***** GIVEN RECORDS

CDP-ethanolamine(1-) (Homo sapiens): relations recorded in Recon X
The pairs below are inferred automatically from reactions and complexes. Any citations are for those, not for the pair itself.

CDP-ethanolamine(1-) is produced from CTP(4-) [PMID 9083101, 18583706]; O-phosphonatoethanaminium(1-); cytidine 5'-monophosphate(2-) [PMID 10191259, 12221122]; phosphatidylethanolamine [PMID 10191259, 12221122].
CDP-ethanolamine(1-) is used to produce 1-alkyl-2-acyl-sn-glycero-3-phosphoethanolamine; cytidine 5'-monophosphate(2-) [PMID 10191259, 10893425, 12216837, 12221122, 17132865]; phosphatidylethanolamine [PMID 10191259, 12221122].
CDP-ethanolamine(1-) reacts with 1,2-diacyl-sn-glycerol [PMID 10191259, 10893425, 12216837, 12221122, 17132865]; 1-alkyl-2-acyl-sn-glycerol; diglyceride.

**********
***** GIVEN RECORDS

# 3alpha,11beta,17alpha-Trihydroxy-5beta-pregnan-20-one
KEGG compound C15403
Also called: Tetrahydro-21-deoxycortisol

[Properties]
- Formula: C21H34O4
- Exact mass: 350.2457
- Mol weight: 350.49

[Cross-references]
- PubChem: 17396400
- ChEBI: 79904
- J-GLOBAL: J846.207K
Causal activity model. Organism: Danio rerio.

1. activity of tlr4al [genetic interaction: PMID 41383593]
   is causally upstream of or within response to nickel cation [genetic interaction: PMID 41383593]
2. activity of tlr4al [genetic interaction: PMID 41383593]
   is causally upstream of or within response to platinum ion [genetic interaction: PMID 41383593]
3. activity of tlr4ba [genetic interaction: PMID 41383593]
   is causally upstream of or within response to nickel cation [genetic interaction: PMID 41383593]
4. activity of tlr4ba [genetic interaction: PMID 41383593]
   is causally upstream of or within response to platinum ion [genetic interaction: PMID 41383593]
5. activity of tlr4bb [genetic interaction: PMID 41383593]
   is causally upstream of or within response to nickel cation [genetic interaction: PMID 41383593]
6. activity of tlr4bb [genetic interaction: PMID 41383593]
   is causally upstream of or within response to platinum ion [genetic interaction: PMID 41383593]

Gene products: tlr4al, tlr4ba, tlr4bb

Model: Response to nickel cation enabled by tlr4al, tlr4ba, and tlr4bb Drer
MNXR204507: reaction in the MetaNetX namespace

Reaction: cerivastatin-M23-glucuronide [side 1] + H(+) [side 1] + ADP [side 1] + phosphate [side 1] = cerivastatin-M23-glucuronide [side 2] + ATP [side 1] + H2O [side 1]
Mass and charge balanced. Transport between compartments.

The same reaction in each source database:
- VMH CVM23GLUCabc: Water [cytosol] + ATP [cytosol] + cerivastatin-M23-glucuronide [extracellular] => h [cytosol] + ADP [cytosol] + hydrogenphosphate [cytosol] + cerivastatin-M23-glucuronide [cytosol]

**********
***** GIVEN RECORDS

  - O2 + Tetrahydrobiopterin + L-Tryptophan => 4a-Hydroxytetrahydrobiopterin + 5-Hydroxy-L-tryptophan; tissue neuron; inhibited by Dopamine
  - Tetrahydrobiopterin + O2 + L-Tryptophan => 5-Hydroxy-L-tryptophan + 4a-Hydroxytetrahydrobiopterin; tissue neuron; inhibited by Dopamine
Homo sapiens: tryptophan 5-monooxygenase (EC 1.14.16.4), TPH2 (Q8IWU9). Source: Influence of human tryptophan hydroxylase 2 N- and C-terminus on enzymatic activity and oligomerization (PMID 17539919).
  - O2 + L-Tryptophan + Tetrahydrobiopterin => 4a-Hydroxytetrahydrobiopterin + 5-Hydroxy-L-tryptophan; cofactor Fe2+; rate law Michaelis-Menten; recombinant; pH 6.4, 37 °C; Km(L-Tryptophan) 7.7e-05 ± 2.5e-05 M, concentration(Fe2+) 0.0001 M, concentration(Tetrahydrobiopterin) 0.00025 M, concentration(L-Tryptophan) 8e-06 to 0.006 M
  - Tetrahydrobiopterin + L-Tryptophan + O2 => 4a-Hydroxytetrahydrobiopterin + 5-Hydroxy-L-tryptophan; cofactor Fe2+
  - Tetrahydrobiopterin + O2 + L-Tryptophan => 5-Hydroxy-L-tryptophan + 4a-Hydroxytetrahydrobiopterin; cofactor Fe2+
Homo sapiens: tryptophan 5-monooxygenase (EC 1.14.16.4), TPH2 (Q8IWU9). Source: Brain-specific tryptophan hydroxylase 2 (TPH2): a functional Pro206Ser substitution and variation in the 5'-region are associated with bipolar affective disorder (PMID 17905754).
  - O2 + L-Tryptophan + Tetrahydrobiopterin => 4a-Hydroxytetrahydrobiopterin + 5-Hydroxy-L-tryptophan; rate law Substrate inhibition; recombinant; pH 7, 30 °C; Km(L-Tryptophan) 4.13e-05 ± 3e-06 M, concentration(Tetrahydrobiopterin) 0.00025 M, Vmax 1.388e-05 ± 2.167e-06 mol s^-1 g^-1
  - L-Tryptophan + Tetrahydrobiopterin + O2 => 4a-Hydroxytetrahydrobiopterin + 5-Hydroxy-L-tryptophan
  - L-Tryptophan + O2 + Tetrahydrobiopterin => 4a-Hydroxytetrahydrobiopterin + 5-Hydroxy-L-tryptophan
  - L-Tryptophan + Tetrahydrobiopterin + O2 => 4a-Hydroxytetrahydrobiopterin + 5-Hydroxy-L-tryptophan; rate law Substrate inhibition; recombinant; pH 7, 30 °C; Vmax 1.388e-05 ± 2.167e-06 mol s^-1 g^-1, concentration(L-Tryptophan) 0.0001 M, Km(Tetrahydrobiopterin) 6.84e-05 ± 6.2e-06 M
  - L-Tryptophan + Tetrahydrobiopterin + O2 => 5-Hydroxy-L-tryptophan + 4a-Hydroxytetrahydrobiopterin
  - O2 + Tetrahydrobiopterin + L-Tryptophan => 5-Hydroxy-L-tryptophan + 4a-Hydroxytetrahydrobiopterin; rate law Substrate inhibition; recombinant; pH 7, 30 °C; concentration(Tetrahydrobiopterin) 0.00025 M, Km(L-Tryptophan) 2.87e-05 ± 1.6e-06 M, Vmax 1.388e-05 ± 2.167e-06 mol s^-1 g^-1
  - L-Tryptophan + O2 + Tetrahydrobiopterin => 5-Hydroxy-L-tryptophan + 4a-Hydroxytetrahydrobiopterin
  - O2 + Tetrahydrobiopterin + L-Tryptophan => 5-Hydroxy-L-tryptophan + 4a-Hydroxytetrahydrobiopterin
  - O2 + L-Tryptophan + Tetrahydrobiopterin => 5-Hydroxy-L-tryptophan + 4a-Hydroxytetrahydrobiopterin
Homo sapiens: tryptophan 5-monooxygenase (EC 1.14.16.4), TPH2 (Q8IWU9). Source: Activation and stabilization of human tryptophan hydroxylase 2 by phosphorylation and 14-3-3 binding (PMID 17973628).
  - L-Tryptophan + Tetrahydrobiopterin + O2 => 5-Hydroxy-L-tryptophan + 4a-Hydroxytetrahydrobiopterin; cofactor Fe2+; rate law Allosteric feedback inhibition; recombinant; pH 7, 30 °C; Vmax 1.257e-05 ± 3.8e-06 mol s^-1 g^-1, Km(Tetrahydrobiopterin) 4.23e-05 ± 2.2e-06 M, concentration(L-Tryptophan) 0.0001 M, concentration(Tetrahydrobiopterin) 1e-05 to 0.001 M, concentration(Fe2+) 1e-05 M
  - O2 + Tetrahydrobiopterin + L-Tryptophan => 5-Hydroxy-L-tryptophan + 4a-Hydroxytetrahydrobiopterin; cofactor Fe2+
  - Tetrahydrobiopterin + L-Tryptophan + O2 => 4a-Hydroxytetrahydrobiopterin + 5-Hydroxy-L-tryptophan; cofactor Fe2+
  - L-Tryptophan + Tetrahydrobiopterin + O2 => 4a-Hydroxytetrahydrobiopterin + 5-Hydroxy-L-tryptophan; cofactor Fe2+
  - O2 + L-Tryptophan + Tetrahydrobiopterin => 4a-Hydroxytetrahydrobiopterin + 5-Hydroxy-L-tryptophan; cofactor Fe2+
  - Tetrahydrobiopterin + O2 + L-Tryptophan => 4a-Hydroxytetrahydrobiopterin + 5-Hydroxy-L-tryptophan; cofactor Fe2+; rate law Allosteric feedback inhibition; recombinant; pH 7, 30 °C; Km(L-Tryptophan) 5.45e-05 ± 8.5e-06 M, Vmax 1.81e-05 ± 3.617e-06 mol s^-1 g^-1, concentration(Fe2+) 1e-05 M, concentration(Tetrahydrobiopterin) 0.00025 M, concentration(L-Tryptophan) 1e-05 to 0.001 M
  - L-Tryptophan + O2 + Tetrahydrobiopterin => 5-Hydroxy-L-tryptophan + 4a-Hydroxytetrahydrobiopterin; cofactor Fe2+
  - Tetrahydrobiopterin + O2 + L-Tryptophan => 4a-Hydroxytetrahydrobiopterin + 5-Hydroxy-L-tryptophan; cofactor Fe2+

**********

-- REQUIRED WORK --
In the entries above, the lines from the one bearing "CDP-ethanolamine(1-) (Homo sapiens): relations" up to and including the one bearing "CDP-ethanolamine(1-) reacts with" should be transcribed exactly; no other line is wanted.

-- TASK RESULT --
CDP-ethanolamine(1-) (Homo sapiens): relations recorded in Recon X
The pairs below are inferred automatically from reactions and complexes. Any citations are for those, not for the pair itself.

CDP-ethanolamine(1-) is produced from CTP(4-) [PMID 9083101, 18583706]; O-phosphonatoethanaminium(1-); cytidine 5'-monophosphate(2-) [PMID 10191259, 12221122]; phosphatidylethanolamine [PMID 10191259, 12221122].
CDP-ethanolamine(1-) is used to produce 1-alkyl-2-acyl-sn-glycero-3-phosphoethanolamine; cytidine 5'-monophosphate(2-) [PMID 10191259, 10893425, 12216837, 12221122, 17132865]; phosphatidylethanolamine [PMID 10191259, 12221122].
CDP-ethanolamine(1-) reacts with 1,2-diacyl-sn-glycerol [PMID 10191259, 10893425, 12216837, 12221122, 17132865]; 1-alkyl-2-acyl-sn-glycerol; diglyceride.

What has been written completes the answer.